- EXERCISE DESCRIPTION: From the records below, print exactly the lines starting at the one containing "H+ [periplasm] + Butanol" and ending at the one containing "H+ [periplasm] + Benzaldehyde", ends included, and nothing else.

[Dataset items]
A KEGG organism pathway
Organism: Pandoraea pnomenusa RB38 (Prokaryotes > Bacteria > Betaproteobacteria > Pandoraea)

Reaction sequence 1
Step 1: GTP => 2,5-Diamino-6-(5-phospho-D-ribosylamino)pyrimidin-4(3H)-one. GTP + 4 H2O <=> Formate + 2,5-Diamino-6-(5-phospho-D-ribosylamino)pyrimidin-4(3H)-one + 2 Orthophosphate (R00425, EC 3.5.4.25). Catalysed by GTP cyclohydrolase II: DA70_08170; 3,4-dihydroxy 2-butanone 4-phosphate synthase / GTP cyclohydrolase II: DA70_10780.
Step 2: 2,5-Diamino-6-(5-phospho-D-ribosylamino)pyrimidin-4(3H)-one => 5-Amino-6-(5'-phosphoribosylamino)uracil. 2,5-Diamino-6-(5-phospho-D-ribosylamino)pyrimidin-4(3H)-one + H2O <=> 5-Amino-6-(5'-phosphoribosylamino)uracil + Ammonia (R03459, EC 3.5.4.26). Catalysed by diaminohydroxyphosphoribosylaminopyrimidine deaminase / 5-amino-6-(5-phosphoribosylamino)uracil reductase: DA70_10720.
Step 3: 5-Amino-6-(5'-phosphoribosylamino)uracil => 5-Amino-6-(5'-phospho-D-ribitylamino)uracil. 5-Amino-6-(5'-phospho-D-ribitylamino)uracil + NADP+ <=> 5-Amino-6-(5'-phosphoribosylamino)uracil + NADPH + H+ (R03458, EC 1.1.1.193). Catalysed by diaminohydroxyphosphoribosylaminopyrimidine deaminase / 5-amino-6-(5-phosphoribosylamino)uracil reductase: DA70_10720.
Step 4: 5-Amino-6-(5'-phospho-D-ribitylamino)uracil => 5-Amino-6-(1-D-ribitylamino)uracil. Reaction R07280. No gene of this genome is placed on this step.
Step 5: New starting compound: D-Ribulose 5-phosphate => L-3,4-Dihydroxybutan-2-one 4-phosphate. D-Ribulose 5-phosphate <=> L-3,4-Dihydroxybutan-2-one 4-phosphate + Formate (R07281, EC 4.1.99.12). Catalysed by 3,4-dihydroxy 2-butanone 4-phosphate synthase: DA70_24205; 3,4-dihydroxy 2-butanone 4-phosphate synthase / GTP cyclohydrolase II: DA70_10780.
Step 6: 5-Amino-6-(1-D-ribitylamino)uracil + L-3,4-Dihydroxybutan-2-one 4-phosphate => 6,7-Dimethyl-8-(D-ribityl)lumazine. 5-Amino-6-(1-D-ribitylamino)uracil + L-3,4-Dihydroxybutan-2-one 4-phosphate <=> 6,7-Dimethyl-8-(D-ribityl)lumazine + 2 H2O + Orthophosphate (R04457, EC 2.5.1.78). Catalysed by 6,7-dimethyl-8-ribityllumazine synthase: DA70_10785.
Step 7: 6,7-Dimethyl-8-(D-ribityl)lumazine => Riboflavin. 2 6,7-Dimethyl-8-(D-ribityl)lumazine <=> Riboflavin + 5-Amino-6-(1-D-ribitylamino)uracil (R00066, EC 2.5.1.9). Catalysed by riboflavin synthase: DA70_05945.
Step 8: Riboflavin => FMN. ATP + Riboflavin <=> ADP + FMN (R00549, EC 2.7.1.26). Catalysed by riboflavin kinase / FMN adenylyltransferase: DA70_21430.
Step 9: FMN => FAD. ATP + FMN <=> Diphosphate + FAD (R00161, EC 2.7.7.2). Catalysed by riboflavin kinase / FMN adenylyltransferase: DA70_21430.

Further reactions
* FMN => Riboflavin. FMN + H2O <=> Riboflavin + Orthophosphate (R00548, EC 3.1.3.2). Catalysed by 4-phytase / acid phosphatase: DA70_12870.
* FMN => Reduced FMN. Reduced FMN + NAD+ <=> FMN + NADH + H+ (R05705, EC 1.5.1.36). Catalysed by flavin-dependent trigonelline monooxygenase, reductase component: DA70_00815.
* Dimethylallyl phosphate + Reduced FMN => Prenylated FMNH2. Dimethylallyl phosphate + Reduced FMN <=> Prenylated FMNH2 + Orthophosphate (R11225, EC 2.5.1.129). Catalysed by flavin prenyltransferase: DA70_18645.
* FAD => FADH2. FADH2 + NAD+ <=> FAD + NADH + H+ (R09748, EC 1.5.1.36). Catalysed by flavin-dependent trigonelline monooxygenase, reductase component: DA70_00815.
* Dimethylallyl diphosphate => Dimethylallyl phosphate. Dimethylallyl diphosphate + H2O <=> Dimethylallyl phosphate + Orthophosphate (R12896, EC 3.6.1.-). Catalysed by ADP-ribose diphosphatase: DA70_06950.

Name of this pathway: Riboflavin metabolism - Pandoraea pnomenusa RB38
KEGG pathway ppno00740
Class: Metabolism > Metabolism of cofactors and vitamins
16. Na+/Acetate symport (periplasm) (ACt4pp)
   Acetate [periplasm] + Sodium [periplasm] ⇌ Acetate [cytosol] + Sodium [cytosol]
   Genes: WP_050523022.1

17. Adenosine transport in via proton symport (periplasm) (ADNt2pp)
   Adenosine [periplasm] + H+ [periplasm] ⇌ Adenosine [cytosol] + H+ [cytosol]

18. L-aspartate transport via ABC system (periplasm) (ASPabcpp), EC 3.6.3.21
   ATP [cytosol] + H2O [cytosol] + L-Aspartate [periplasm] → ADP [cytosol] + L-Aspartate [cytosol] + H+ [cytosol] + Phosphate [cytosol]
   Genes: WP_050524368.1 and WP_050524369.1 and WP_050524370.1 and WP_050524371.1

19. Butanol transport via proton symport (periplasm) (BTOHt2rpp)
   H+ [periplasm] + Butanol [periplasm] ⇌ H+ [cytosol] + Butanol [cytosol]

20. Butanesulfonate transport via ABC system (periplasm) (BUTSO3abcpp)
   ATP [cytosol] + H2O [cytosol] + Butanesulfonate [periplasm] → ADP [cytosol] + Butanesulfonate [cytosol] + H+ [cytosol] + Phosphate [cytosol]

21. Butyrate transport via proton symport, reversible (periplasm) (BUTt2rpp)
   Butyrate (n-C4:0) [periplasm] + H+ [periplasm] ⇌ Butyrate (n-C4:0) [cytosol] + H+ [cytosol]
   Genes: WP_050523022.1

22. Butyrate transport via sodium symport (periplasm) (BUTt4pp)
   Butyrate (n-C4:0) [periplasm] + Sodium [periplasm] → Butyrate (n-C4:0) [cytosol] + Sodium [cytosol]
   Genes: WP_050523022.1

23. Benzaldehyde transport in via proton symport (periplasm) (BZALt2pp)
   H+ [periplasm] + Benzaldehyde [periplasm] → H+ [cytosol] + Benzaldehyde [cytosol]

24. Benzoate transport in via proton symport (periplasm) (BZt1pp)
   H+ [periplasm] + Benzoate [periplasm] → H+ [cytosol] + Benzoate [cytosol]
   Genes: WP_050522128.1

25. CO2 transporter via diffusion (periplasm) (CO2tpp)
   CO2 [periplasm] ⇌ CO2 [cytosol]
   Genes: spontaneous

26. Cytidine transport in via proton symport (periplasm) (CYTDt2pp)
   Cytidine [periplasm] + H+ [periplasm] ⇌ Cytidine [cytosol] + H+ [cytosol]

27. D-alanine transport in via proton symport (periplasm) (DALAt2pp)
   D-Alanine [periplasm] + H+ [periplasm] → D-Alanine [cytosol] + H+ [cytosol]

28. D-arabinose transport via proton antiport (periplasm) (DARBt3ipp)
   H+ [periplasm] + D Arabinose [cytosol] → H+ [cytosol] + D Arabinose [periplasm]
   Genes: WP_050523960.1

29. Ethanesulfonate transport via ABC system (periplasm) (ETHSO3abcpp)
   ATP [cytosol] + H2O [cytosol] + Ethanesulfonate [periplasm] → ADP [cytosol] + Ethanesulfonate [cytosol] + H+ [cytosol] + Phosphate [cytosol]

30. Ethanol reversible transport via diffusion (periplasm) (ETOHtrpp)
   Ethanol [periplasm] ⇌ Ethanol [cytosol]
   Genes: spontaneous

31. Iron (II) transport via ABC system (GTP) (periplasm) (FE2Gabcpp)
   GTP [cytosol] + H2O [cytosol] + Fe2+ [periplasm] → Fe2+ [cytosol] + GDP [cytosol] + H+ [cytosol] + Phosphate [cytosol]
   Genes: WP_082223923.1

32. Iron (III) transport via ABC system (GTP) (periplasm) (FE3Gabcpp)
   GTP [cytosol] + H2O [cytosol] + Fe3+ [periplasm] → Fe3+ [cytosol] + GDP [cytosol] + H+ [cytosol] + Phosphate [cytosol]
   Genes: WP_082223923.1

33. Enterochelin transport2 via ABC system periplasm (FEENTER2tpp)
   ATP [cytosol] + Enterochelin [cytosol] + H2O [cytosol] → ADP [cytosol] + H+ [cytosol] + Phosphate [cytosol] + Enterochelin [periplasm]
   Genes: WP_050524539.1

34. Fructose transport via PEP:Pyr PTS (f6p generating) (periplasm) (FRUpts2pp)
   Phosphoenolpyruvate [cytosol] + D-Fructose [periplasm] → D-Fructose 6-phosphate [cytosol] + Pyruvate [cytosol]

35. Pyruvate reversible transport via proton symport (periplasm) (PYRt2rpp)
   H+ [periplasm] + Pyruvate [periplasm] ⇌ H+ [cytosol] + Pyruvate [cytosol]
   Genes: WP_050523022.1

36. D-galactose transport via ABC system (periplasm) (GALabcpp), EC 3.6.3.17
   ATP [cytosol] + H2O [cytosol] + D-Galactose [periplasm] → ADP [cytosol] + D-Galactose [cytosol] + H+ [cytosol] + Phosphate [cytosol]
   Genes: (WP_050522002.1 and WP_050522070.1 and WP_050522174.1) or (WP_050522002.1 and WP_050522070.1 and WP_082224116.1) or (WP_050524611.1 and WP_050524612.1 and WP_050524934.1)

37. D-galacturonate transport via proton symport, reversible (periplasm) (GALURt2rpp)
   D-Galacturonate [periplasm] + H+ [periplasm] ⇌ D-Galacturonate [cytosol] + H+ [cytosol]

38. D-glucose transport via ABC system (periplasm) (GLCabcpp), EC 3.6.3.17
   ATP [cytosol] + H2O [cytosol] + D-Glucose [periplasm] → ADP [cytosol] + D-Glucose [cytosol] + H+ [cytosol] + Phosphate [cytosol]
   Genes: (WP_050522002.1 and WP_050522070.1 and WP_050522174.1) or (WP_050522002.1 and WP_050522070.1 and WP_082224116.1) or (WP_050523212.1 and WP_050523213.1 and WP_050523214.1 and WP_050523949.1)
- Adenosine + Phosphate ⇌ Adenine + Alpha-D-Ribose 1-phosphate in the cytosol. Purine-nucleoside phosphorylase (Adenosine) (EC 2.4.2.1), encoded by WP_028380423.1.
- Guanosine + Phosphate ⇌ Guanine + Alpha-D-Ribose 1-phosphate in the cytosol. Purine-nucleoside phosphorylase (Guanosine) (EC 2.4.2.15), encoded by WP_028380423.1.
- Guanine + 5-Phospho-alpha-D-ribose 1-diphosphate → GMP + Diphosphate in the cytosol. Guanine phosphoribosyltransferase (EC 2.4.2.8), encoded by WP_028380558.1 or WP_082631433.1.
- ATP + GMP ⇌ ADP + GDP in the cytosol. Guanylate kinase (GMP:ATP) (EC 2.7.4.8), encoded by WP_035901204.1.
- GMP + H2O → Guanosine + Phosphate in the cytosol. 5'-nucleotidase (GMP) (EC 3.1.3.5), encoded by WP_028381927.1.
- 5-Phospho-alpha-D-ribose 1-diphosphate + Xanthine → Diphosphate + Xanthosine 5'-phosphate in the cytosol. Xanthine phosphoribosyltransferase (EC 2.4.2.8), no gene assigned.
- H2O + Xanthosine 5'-phosphate → Phosphate + Xanthosine in the cytosol. 5'-nucleotidase (XMP) (EC 3.1.3.5), encoded by WP_028381535.1 or WP_028381927.1.
- 5-Phospho-alpha-D-ribose 1-diphosphate + Uracil → Diphosphate + UMP in the cytosol. Uracil phosphoribosyltransferase (EC 2.4.2.9), encoded by WP_028379755.1.
- H2O + UMP → Phosphate + Uridine in the cytosol. 5'-nucleotidase (UMP) (EC 3.1.3.5), encoded by WP_028380565.1 or WP_028381535.1 or WP_028381927.1.
- ATP + Uridine → ADP + H+ + UMP in the cytosol. Uridine kinase  ATPUridine (EC 2.7.1.48), encoded by WP_058388149.1.
- ATP + UMP ⇌ ADP + UDP in the cytosol. UMP kinase (EC 2.7.4.4), encoded by WP_028380411.1.
- GTP + Uridine → GDP + H+ + UMP in the cytosol. Uridine kinase (GTP:Uridine) (EC 2.7.1.48), encoded by WP_028382019.1 or WP_058388149.1.
- Cytosine + H+ + H2O → Ammonium + Uracil in the cytosol. Cytosine deaminase (EC 3.5.4.1), encoded by WP_028381042.1 or WP_028381808.1.
- ATP + CMP ⇌ ADP + CDP in the cytosol. Cytidylate kinase (CMP) (EC 2.7.4.25), encoded by WP_028380411.1.
- ATP + CDP ⇌ ADP + CTP in the cytosol. Nucleoside-diphosphate kinase (ATP:CDP) (EC 2.7.4.6), encoded by WP_028380403.1 or WP_028380638.1.
- CTP + H2O → CDP + H+ + Phosphate in the cytosol. Nucleoside-triphosphatase (CTP) (EC 3.6.1.5), encoded by WP_058387215.1 or WP_058387799.1.
- CDP + Reduced thioredoxin → DCDP + H2O + Oxidized thioredoxin in the cytosol. Ribonucleoside-diphosphate reductase (CDP) (EC 1.17.4.1), encoded by WP_028382391.1 or (WP_028380344.1 and WP_028380345.1).
- ATP + DCMP ⇌ ADP + DCDP in the cytosol. Cytidylate kinase (dCMP) (EC 2.7.4.25), encoded by WP_028380411.1.
- ATP + DCDP ⇌ ADP + DCTP in the cytosol. Nucleoside-diphosphate kinase (ATP:dCDP) (EC 2.7.4.6), encoded by WP_028380403.1 or WP_028380638.1.
- DCTP + H+ + H2O → DUTP + Ammonium in the cytosol. DCTP deaminase (EC 3.5.4.13), encoded by WP_028382382.1.
- DUTP + H2O → DUMP + H+ + Diphosphate in the cytosol. DUTP diphosphatase (EC 3.6.1.23), encoded by WP_028380811.1.
- DUMP + H2O → Deoxyuridine + Phosphate in the cytosol. 5'-nucleotidase (dUMP) (EC 3.1.3.89), encoded by WP_028380565.1 or WP_028381535.1 or WP_028381927.1.
- ATP + Deoxyuridine → ADP + DUMP + H+ in the cytosol. Deoxyuridine kinase (ATP:Deoxyuridine) (EC 2.7.1.21), encoded by WP_028381423.1.
- DUMP + 5,10-Methylenetetrahydrofolate → 7,8-Dihydrofolate + DTMP in the cytosol. Thymidylate synthase (EC 2.1.1.45), encoded by WP_028381223.1 or WP_028382450.1.
- ATP + DTMP ⇌ ADP + DTDP in the cytosol. DTMP kinase (EC 2.7.4.9), encoded by WP_028380388.1.
- ATP + DTDP ⇌ ADP + DTTP in the cytosol. Nucleoside-diphosphate kinase (ATP:dTDP) (EC 2.7.4.6), encoded by WP_028380403.1 or WP_028380638.1.
- DTTP + H2O → DTMP + H+ + Diphosphate in the cytosol. Nucleoside triphosphate pyrophosphorylase (dttp) (EC 3.6.1.19), encoded by WP_058387875.1.
- DTMP + H2O → Phosphate + Thymidine in the cytosol. 5'-nucleotidase (dTMP) (EC 3.1.3.89), encoded by WP_028380565.1 or WP_028381535.1 or WP_028381927.1.
- ATP + Thymidine → ADP + DTMP + H+ in the cytosol. Thymidine kinase (ATP:thymidine) (EC 2.7.1.21), encoded by WP_028381423.1.
- ATP + DUDP ⇌ ADP + DUTP in the cytosol. Nucleoside-diphosphate kinase (ATP:dUDP) (EC 2.7.4.6), encoded by WP_028380403.1 or WP_028380638.1.
- DCTP + H2O → DCMP + H+ + Diphosphate in the cytosol. Nucleoside triphosphate pyrophosphorylase (dctp) (EC 3.6.1.65), encoded by WP_028379876.1 or WP_058387875.1.
- DCMP + H2O → Deoxycytidine + Phosphate in the cytosol. 5'-nucleotidase (dCMP) (EC 3.1.3.89), encoded by WP_028381535.1 or WP_028381927.1.
- Deoxycytidine + H+ + H2O → Deoxyuridine + Ammonium in the cytosol. Deoxycytidine deaminase (EC 3.5.4.5), encoded by WP_028380424.1.
- CTP + H2O → CMP + H+ + Diphosphate in the cytosol. Nucleoside triphosphate pyrophosphorylase (ctp) (EC 3.6.1.8), encoded by WP_028379876.1 or WP_058387875.1.
- 2 GTP → 2 Diphosphate + Cyclic diguanosine monophosphate in the cytosol. Diguanylate cyclase, encoded by WP_019350453.1 or WP_028380002.1 or WP_028380840.1 or WP_028380958.1 or WP_028381920.1 or WP_058387326.1 or WP_058387741.1 or WP_058387795.1 or WP_058388307.1.
- GTP + 2 H2O → GMP + 2 H+ + 2 Phosphate in the cytosol. GTP diphosphohydrolase (EC 3.6.1.5), encoded by WP_058387799.1.
- GTP + H+ + H2O → Ammonium + XTP in the cytosol. GTP amine hydrolysis (spontaneous), encoded by spontaneous.
- H2O + XTP → H+ + Diphosphate + Xanthosine 5'-phosphate in the cytosol. Nucleoside triphosphate pyrophosphorylase (xtp) (EC 3.6.1.66), encoded by WP_028380819.1.
- GTP → 3',5'-Cyclic GMP + Diphosphate in the cytosol. Guanylate cyclase (EC 4.6.1.2), encoded by WP_058387687.1.
- 3',5'-Cyclic GMP + H2O → GMP + H+ in the cytosol. 3',5'-cyclic-nucleotide phosphodiesterase (EC 3.1.4.35), encoded by WP_082631468.1.
- H2O + 5-Phosphoguanylyl(3->5)guanosine → 2 GMP + H+ in the cytosol. Linear diguanylate phosphodiesterase, no gene assigned.
- ATP + GDP ⇌ ADP + GTP in the cytosol. Nucleoside-diphosphate kinase (ATP:GDP) (EC 2.7.4.6), encoded by WP_028380403.1 or WP_028380638.1.
- ATP + UDP ⇌ ADP + UTP in the cytosol. Nucleoside-diphosphate kinase (ATP:UDP) (EC 2.7.4.6), encoded by WP_028380403.1 or WP_028380638.1.
- H2O + UTP → H+ + Diphosphate + UMP in the cytosol. Nucleoside triphosphate pyrophosphorylase (utp) (EC 3.6.1.8), encoded by WP_058387875.1.
- ATP + H+ + Nicotinate D-ribonucleotide ⇌ Deamino-NAD+ + Diphosphate in the cytosol. Nicotinate-nucleotide adenylyltransferase (EC 2.7.7.18), encoded by WP_058387617.1.
- CMP + H2O → Cytidine + Phosphate in the cytosol. 5'-nucleotidase (CMP) (EC 3.1.3.91), encoded by WP_028381535.1 or WP_028381927.1.
- Cytidine + H+ + H2O → Ammonium + Uridine in the cytosol. Cytidine deaminase (EC 3.5.4.5), encoded by WP_028380424.1.
- ATP + Cytidine → ADP + CMP + H+ in the cytosol. ATP:cytidine 5'-phosphotransferase (EC 2.7.1.48), encoded by WP_058388149.1.
- Cytidine + GTP → CMP + GDP + H+ in the cytosol. Cytidine kinase (GTP) (EC 2.7.1.48), encoded by WP_028382019.1 or WP_058388149.1.
- AMP + H2O → Adenosine + Phosphate in the cytosol. 5'-nucleotidase (AMP) (EC 3.1.3.5), encoded by WP_028381535.1 or WP_028381927.1.
- Adenosine + H+ + H2O → Inosine + Ammonium in the cytosol. Adenosine deaminase (EC 3.5.4.4), encoded by WP_028380967.1 or WP_028381013.1 or WP_028381108.1.
- Adenosine + ATP → ADP + AMP + H+ in the cytosol. Adenosine kinase (EC 2.7.1.74), encoded by WP_028380403.1.
- GTP + H2O → GDP + H+ + Phosphate in the cytosol. Nucleoside-triphosphatase (GTP) (EC 3.6.5.6), encoded by WP_058387215.1 or WP_058387799.1.
- GTP + H2O → GMP + H+ + Diphosphate in the cytosol. Nucleoside triphosphate pyrophosphorylase (gtp) (EC 3.6.1.8), encoded by WP_028379876.1 or WP_035900449.1 or WP_058387875.1.
- ATP + H2O → AMP + H+ + Diphosphate in the cytosol. Nucleoside triphosphate pyrophosphorylase (atp) (EC 3.6.1.8), encoded by WP_058387875.1.
- ADP + Reduced thioredoxin → DADP + H2O + Oxidized thioredoxin in the cytosol. Ribonucleoside-diphosphate reductase (ADP) (EC 1.17.4.1), encoded by WP_028382391.1 or (WP_028380344.1 and WP_028380345.1).
- ATP + DAMP ⇌ ADP + DADP in the cytosol. Deoxyadenylate kinase (EC 2.7.4.3), encoded by WP_028380403.1 or WP_058387216.1.
- ATP + DADP ⇌ ADP + DATP in the cytosol. Nucleoside-diphosphate kinase (ATP:dADP) (EC 2.7.4.6), encoded by WP_028380403.1 or WP_028380638.1.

- REPLY TO THE TASK:
   H+ [periplasm] + Butanol [periplasm] ⇌ H+ [cytosol] + Butanol [cytosol]

20. Butanesulfonate transport via ABC system (periplasm) (BUTSO3abcpp)
   ATP [cytosol] + H2O [cytosol] + Butanesulfonate [periplasm] → ADP [cytosol] + Butanesulfonate [cytosol] + H+ [cytosol] + Phosphate [cytosol]

21. Butyrate transport via proton symport, reversible (periplasm) (BUTt2rpp)
   Butyrate (n-C4:0) [periplasm] + H+ [periplasm] ⇌ Butyrate (n-C4:0) [cytosol] + H+ [cytosol]
   Genes: WP_050523022.1

22. Butyrate transport via sodium symport (periplasm) (BUTt4pp)
   Butyrate (n-C4:0) [periplasm] + Sodium [periplasm] → Butyrate (n-C4:0) [cytosol] + Sodium [cytosol]
   Genes: WP_050523022.1

23. Benzaldehyde transport in via proton symport (periplasm) (BZALt2pp)
   H+ [periplasm] + Benzaldehyde [periplasm] → H+ [cytosol] + Benzaldehyde [cytosol]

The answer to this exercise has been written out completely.